Algo para Pensar — Parasha Koraj(jueves, 16 junio 2025) Tiempo de lectura: 3 minutos 


¡Shabbat Shalom Lekulam!


“…y se levantaron contra Moisés con doscientos cincuenta varones de los hijos de Israel, príncipes de la congregación, de los del consejo, varones de renombre” (Números 16:2)


Recientemente tuve la oportunidad de leer un ensayo escrito por Eric Fromm en el que hacía mención de dos tipos de personas, el rebelde y el revolucionario. Hoy vamos a echarle un vistazo al segundo. 


Esta persona — el revolucionario — no es necesariamente alguien que participa en revoluciones; el término se está utilizando desde la perspectiva psicológica, no política.

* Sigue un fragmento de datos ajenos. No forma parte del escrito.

Amino acids and related molecules in Roseburia inulinivorans DSM 16841
Subsystem of EMBL GEMs Roseburia inulinivorans DSM 16841, a genome-scale metabolic model of Roseburia inulinivorans DSM 16841. It holds 9 reactions and 7 genes.
The model file names no subsystems; reactions are grouped by the subsystem or pathway that their identifiers have in BiGG, VMH, KEGG or MetaCyc.

1. Tetrahydrodipicolinate acetyltransferase (APATi), EC 2.3.1.-, 2.3.1.89
   Acetyl-CoA + H2O + 2,3,4,5-Tetrahydrodipicolinate => CoA + N Acetyl L 2 amino 6 oxopimelate  (cytosol)
   Genes: LK408_RS20255

2. Acetyl L L diaminopimelate aminotransferase (APTA1i)
   L-Glutamate + N Acetyl L 2 amino 6 oxopimelate => 2-Oxoglutarate + N6 Acetyl LL 2 6 diaminopimelate  (cytosol)

3. N6 acetyl LL 2 6 diaminoheptanedioate amidohydrolase (ADPDA)
   H2O + N6 Acetyl LL 2 6 diaminopimelate <=> LL-2,6-Diaminoheptanedioate + Acetate  (cytosol)

4. Dihydroxy acid dehydratase  2 3 dihydroxy 3 methylpentanoate (DHAD3)
   (R)-2,3-Dihydroxy-3-methylpentanoate => H2O + R 2 Oxo 3 methylpentanoate  (cytosol)
   Genes: ilvD

5. Isoleucine dehydrogenase (ILEDHr), EC 1.4.1.20, 1.4.1.9
   H2O + L-Isoleucine + NAD+ <=> H+ + NADH + Ammonium + R 2 Oxo 3 methylpentanoate  (cytosol)

6. Imidazole glycerol 3 phosphate synthase (IG3PS_1), EC 2.4.2.-, 4.1.3.-, 4.3.2.
   L-Glutamine + 5-[(5-phospho-1-deoxyribulos-1-ylamino)methylideneamino]-1-(5-phosphoribosyl)imidazole-4-carboxamide => 5-Amino-1-(5-Phospho-D-ribosyl)imidazole-4-carboxamide + D-erythro-1-(Imidazol-4-yl)glycerol 3-phosphate + L-Glutamate + 2 H+  (cytosol)
   Genes: hisF

7. Imidazoleglycerol phosphate dehydratase (IGPDH_1), EC 4.2.1.19
   D-erythro-1-(Imidazol-4-yl)glycerol 3-phosphate + H+ => H2O + 3-(Imidazol-4-yl)-2-oxopropyl phosphate  (cytosol)
   Genes: hisB

8. Histidinol phosphate transaminase (HSTPTr), EC 2.6.1.9
   L-Glutamate + 3-(Imidazol-4-yl)-2-oxopropyl phosphate => 2-Oxoglutarate + H+ + L-Histidinol phosphate  (cytosol)
   Genes: hisH or WP_081453860.1

9. Phosphoribosyl AMP cyclohydrolase (PRAMPC_1), EC 3.5.4.19
   H+ + H2O + 1-(5-Phosphoribosyl)-AMP => 1-(5-Phosphoribosyl)-5-[(5-phosphoribosylamino)methylideneamino]imidazole-4-carboxamide  (cytosol)
   Genes: WP_007889924.1

Genes: LK408_RS20255, ilvD, hisH, WP_081453860.1, hisF, hisB, WP_007889924.1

El revolucionario es la persona que piensa de manera independiente.

No se deja impresionar por quienes están en el poder y no aceptará una idea solo porque la haya pronunciado alguien en posición de autoridad. 
El estado de ánimo de este individuo es crítico, no uno de aceptación insípida.

El revolucionario incluso podría ver a través del «sentido común» cuando ese término se utiliza para describir lo que es, pero convertido en un sinsentido por la cantidad de veces que es repetido por aquellos que son lo suficientemente influyentes. 


El revolucionario es alguien que puede trascender los límites territoriales de su propia sociedad y entorno, para criticar tanto su propia sociedad como cualquier otra. El carácter del revolucionario es aquel que permite a una persona decir «No,» no asintiendo automáticamente a la autoridad, al status quo, a su entorno y/o a las «condiciones» que le quieran imponer.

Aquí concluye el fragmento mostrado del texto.